## Task brief
Using the material that follows, output exactly the lines from the one containing "1. Carbamoyl-Phosphate Synthase" through the one containing "2. aspartate carbamoyltransferase", with both ends kept.

## Data for this exercise
= = = = =
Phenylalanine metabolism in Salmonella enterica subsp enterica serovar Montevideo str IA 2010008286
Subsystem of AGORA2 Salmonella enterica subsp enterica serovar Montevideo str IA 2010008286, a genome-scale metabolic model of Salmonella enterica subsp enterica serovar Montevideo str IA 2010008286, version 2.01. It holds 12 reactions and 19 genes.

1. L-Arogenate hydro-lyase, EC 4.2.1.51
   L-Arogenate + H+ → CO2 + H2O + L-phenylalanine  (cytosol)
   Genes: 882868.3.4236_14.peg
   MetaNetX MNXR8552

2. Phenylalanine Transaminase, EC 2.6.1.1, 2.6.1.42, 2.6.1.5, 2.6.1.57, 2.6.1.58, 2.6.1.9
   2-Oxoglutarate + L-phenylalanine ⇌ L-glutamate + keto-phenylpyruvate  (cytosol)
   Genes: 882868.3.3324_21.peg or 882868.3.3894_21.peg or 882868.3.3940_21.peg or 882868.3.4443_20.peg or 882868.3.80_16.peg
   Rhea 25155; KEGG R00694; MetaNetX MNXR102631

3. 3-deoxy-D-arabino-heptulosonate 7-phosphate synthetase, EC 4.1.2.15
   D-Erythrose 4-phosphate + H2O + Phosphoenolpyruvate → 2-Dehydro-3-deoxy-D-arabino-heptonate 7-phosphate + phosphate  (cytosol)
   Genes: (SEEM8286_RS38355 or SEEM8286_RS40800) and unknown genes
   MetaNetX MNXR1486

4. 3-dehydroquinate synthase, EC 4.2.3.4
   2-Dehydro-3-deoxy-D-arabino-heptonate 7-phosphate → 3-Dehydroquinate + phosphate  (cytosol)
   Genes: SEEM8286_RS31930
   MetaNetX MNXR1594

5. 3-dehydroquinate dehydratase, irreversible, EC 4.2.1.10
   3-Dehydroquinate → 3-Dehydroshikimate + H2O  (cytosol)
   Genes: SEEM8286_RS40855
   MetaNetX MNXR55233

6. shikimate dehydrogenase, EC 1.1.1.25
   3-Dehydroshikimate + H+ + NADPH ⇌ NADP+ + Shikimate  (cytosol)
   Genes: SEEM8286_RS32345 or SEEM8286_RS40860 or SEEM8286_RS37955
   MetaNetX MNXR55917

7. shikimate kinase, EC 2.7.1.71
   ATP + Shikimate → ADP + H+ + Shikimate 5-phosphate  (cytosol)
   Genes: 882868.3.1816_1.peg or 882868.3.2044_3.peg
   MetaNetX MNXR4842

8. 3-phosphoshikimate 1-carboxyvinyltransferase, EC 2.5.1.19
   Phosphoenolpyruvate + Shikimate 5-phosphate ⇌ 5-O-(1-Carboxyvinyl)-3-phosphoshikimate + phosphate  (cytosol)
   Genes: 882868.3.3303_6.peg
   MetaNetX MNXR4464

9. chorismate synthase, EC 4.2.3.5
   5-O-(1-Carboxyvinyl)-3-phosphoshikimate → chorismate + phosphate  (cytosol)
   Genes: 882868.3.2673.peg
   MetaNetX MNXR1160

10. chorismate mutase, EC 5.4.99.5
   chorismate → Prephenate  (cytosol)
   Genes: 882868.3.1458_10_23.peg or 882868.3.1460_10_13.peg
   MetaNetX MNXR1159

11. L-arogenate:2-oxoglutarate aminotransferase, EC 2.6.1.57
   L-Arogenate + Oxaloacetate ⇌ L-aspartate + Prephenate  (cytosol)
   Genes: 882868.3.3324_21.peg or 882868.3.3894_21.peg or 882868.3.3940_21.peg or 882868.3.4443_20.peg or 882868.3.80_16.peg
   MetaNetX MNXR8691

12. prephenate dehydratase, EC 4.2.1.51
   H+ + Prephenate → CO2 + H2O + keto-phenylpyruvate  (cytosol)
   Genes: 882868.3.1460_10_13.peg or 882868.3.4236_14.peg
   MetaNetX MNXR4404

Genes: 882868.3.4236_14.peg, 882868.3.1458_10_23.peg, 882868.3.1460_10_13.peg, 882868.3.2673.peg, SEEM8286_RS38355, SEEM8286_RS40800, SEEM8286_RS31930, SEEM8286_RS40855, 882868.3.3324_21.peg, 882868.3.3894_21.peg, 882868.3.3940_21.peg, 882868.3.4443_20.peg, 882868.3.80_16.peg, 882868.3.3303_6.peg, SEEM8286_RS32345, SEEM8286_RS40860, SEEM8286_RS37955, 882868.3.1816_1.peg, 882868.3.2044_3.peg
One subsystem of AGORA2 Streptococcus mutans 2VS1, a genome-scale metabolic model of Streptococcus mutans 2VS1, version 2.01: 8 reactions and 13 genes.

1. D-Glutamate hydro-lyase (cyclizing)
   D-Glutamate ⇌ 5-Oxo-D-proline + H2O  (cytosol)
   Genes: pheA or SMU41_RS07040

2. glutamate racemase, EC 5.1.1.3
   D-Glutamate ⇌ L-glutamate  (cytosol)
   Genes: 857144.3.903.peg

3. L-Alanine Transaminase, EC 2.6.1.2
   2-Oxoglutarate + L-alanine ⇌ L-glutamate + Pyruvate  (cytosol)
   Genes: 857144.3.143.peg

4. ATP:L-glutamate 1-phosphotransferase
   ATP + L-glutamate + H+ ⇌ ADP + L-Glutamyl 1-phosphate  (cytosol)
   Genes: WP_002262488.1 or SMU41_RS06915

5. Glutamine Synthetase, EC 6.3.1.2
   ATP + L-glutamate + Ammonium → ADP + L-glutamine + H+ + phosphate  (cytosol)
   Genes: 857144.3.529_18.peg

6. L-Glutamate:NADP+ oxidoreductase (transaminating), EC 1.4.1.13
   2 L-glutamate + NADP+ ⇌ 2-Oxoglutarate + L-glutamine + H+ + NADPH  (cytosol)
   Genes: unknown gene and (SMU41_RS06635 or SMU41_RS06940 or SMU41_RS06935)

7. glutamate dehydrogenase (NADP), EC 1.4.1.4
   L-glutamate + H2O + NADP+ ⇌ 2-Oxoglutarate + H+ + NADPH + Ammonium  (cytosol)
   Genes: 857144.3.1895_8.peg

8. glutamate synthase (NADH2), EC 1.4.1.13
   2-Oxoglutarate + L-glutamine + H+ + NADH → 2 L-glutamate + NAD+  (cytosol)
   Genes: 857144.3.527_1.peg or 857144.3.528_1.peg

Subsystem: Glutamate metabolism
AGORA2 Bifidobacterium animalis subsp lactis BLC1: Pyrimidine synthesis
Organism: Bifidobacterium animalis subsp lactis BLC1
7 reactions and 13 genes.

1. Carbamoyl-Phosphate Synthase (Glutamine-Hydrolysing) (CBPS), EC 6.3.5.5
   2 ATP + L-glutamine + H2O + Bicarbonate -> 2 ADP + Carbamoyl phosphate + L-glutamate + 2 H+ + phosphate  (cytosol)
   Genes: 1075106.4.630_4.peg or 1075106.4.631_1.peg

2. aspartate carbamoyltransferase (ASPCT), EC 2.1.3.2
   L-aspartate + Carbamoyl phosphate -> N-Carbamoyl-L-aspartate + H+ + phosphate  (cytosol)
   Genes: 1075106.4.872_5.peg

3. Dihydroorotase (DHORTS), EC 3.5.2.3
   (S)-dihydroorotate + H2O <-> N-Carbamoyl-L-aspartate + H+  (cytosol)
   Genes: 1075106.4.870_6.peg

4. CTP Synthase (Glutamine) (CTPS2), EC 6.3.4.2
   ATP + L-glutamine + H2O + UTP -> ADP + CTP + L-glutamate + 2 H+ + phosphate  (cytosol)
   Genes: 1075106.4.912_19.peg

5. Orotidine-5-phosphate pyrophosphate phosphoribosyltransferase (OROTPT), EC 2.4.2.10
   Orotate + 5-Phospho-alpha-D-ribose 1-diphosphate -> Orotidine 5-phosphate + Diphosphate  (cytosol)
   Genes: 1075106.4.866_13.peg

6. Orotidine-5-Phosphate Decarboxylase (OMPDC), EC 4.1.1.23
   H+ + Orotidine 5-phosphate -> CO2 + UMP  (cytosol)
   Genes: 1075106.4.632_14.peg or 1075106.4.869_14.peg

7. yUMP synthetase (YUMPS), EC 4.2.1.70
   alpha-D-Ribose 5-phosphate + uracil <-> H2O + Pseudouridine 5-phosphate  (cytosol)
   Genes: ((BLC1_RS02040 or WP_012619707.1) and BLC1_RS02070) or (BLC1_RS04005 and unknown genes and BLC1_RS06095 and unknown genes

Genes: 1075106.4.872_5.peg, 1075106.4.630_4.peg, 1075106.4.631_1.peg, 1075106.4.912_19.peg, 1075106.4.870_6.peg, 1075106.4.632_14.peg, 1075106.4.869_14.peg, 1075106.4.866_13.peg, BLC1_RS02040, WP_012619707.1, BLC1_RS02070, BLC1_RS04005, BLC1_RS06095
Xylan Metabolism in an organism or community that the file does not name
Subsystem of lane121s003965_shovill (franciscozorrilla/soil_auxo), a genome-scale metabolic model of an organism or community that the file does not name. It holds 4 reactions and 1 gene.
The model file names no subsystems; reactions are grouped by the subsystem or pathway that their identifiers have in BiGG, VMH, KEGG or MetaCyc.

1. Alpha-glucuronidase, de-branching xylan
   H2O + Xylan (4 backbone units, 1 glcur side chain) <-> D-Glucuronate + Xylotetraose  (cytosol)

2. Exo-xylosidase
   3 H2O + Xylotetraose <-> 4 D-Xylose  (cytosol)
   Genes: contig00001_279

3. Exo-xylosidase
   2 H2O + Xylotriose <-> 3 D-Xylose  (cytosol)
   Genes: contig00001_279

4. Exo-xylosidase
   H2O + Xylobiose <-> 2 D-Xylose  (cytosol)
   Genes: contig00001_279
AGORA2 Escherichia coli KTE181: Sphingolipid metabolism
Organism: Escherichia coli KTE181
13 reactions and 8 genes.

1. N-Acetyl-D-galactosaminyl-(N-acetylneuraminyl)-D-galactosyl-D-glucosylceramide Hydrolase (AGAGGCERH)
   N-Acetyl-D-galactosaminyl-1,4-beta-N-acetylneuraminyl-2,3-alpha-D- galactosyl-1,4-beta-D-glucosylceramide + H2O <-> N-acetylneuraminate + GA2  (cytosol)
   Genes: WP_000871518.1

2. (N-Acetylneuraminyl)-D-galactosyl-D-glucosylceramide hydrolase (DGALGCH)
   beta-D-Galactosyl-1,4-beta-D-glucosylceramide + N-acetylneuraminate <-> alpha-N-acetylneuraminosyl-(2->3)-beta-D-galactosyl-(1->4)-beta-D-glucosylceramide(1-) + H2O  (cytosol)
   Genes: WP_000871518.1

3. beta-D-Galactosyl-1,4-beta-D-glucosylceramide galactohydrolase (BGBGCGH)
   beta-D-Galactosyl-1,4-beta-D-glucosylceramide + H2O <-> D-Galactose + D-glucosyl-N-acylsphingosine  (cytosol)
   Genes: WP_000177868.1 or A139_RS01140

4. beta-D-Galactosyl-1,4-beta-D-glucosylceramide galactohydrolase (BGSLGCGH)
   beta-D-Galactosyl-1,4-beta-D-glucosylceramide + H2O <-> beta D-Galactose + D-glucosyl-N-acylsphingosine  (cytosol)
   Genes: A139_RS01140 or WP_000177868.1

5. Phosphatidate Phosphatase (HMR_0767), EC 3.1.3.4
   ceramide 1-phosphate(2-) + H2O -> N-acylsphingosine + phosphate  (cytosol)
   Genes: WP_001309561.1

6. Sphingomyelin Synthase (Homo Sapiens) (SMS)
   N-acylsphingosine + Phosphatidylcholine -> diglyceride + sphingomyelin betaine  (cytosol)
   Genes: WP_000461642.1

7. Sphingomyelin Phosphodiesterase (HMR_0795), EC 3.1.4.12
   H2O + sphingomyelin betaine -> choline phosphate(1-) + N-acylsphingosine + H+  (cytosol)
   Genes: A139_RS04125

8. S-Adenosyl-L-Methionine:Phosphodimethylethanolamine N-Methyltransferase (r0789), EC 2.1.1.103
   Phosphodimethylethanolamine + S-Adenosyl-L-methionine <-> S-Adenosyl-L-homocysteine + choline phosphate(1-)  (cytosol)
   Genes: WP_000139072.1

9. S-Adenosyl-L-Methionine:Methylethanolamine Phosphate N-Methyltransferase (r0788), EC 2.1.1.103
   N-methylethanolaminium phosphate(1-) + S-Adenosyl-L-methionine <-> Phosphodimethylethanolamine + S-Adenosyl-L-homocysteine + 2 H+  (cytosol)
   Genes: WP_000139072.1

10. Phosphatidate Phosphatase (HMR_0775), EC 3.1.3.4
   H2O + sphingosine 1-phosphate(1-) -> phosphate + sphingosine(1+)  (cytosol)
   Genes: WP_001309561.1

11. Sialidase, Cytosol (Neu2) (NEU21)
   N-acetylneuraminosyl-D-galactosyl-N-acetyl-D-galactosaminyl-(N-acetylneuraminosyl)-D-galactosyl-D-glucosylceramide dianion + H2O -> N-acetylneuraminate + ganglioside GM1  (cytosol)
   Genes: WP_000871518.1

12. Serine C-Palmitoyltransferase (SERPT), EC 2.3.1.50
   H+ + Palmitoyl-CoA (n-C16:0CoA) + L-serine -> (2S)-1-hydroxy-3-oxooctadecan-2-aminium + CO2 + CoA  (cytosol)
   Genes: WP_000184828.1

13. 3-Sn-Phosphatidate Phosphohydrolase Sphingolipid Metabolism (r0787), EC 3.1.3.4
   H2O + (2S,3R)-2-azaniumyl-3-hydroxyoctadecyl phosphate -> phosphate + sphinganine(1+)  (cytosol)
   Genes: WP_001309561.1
= = = = =
## Completed task
1. Carbamoyl-Phosphate Synthase (Glutamine-Hydrolysing) (CBPS), EC 6.3.5.5
   2 ATP + L-glutamine + H2O + Bicarbonate -> 2 ADP + Carbamoyl phosphate + L-glutamate + 2 H+ + phosphate  (cytosol)
   Genes: 1075106.4.630_4.peg or 1075106.4.631_1.peg

2. aspartate carbamoyltransferase (ASPCT), EC 2.1.3.2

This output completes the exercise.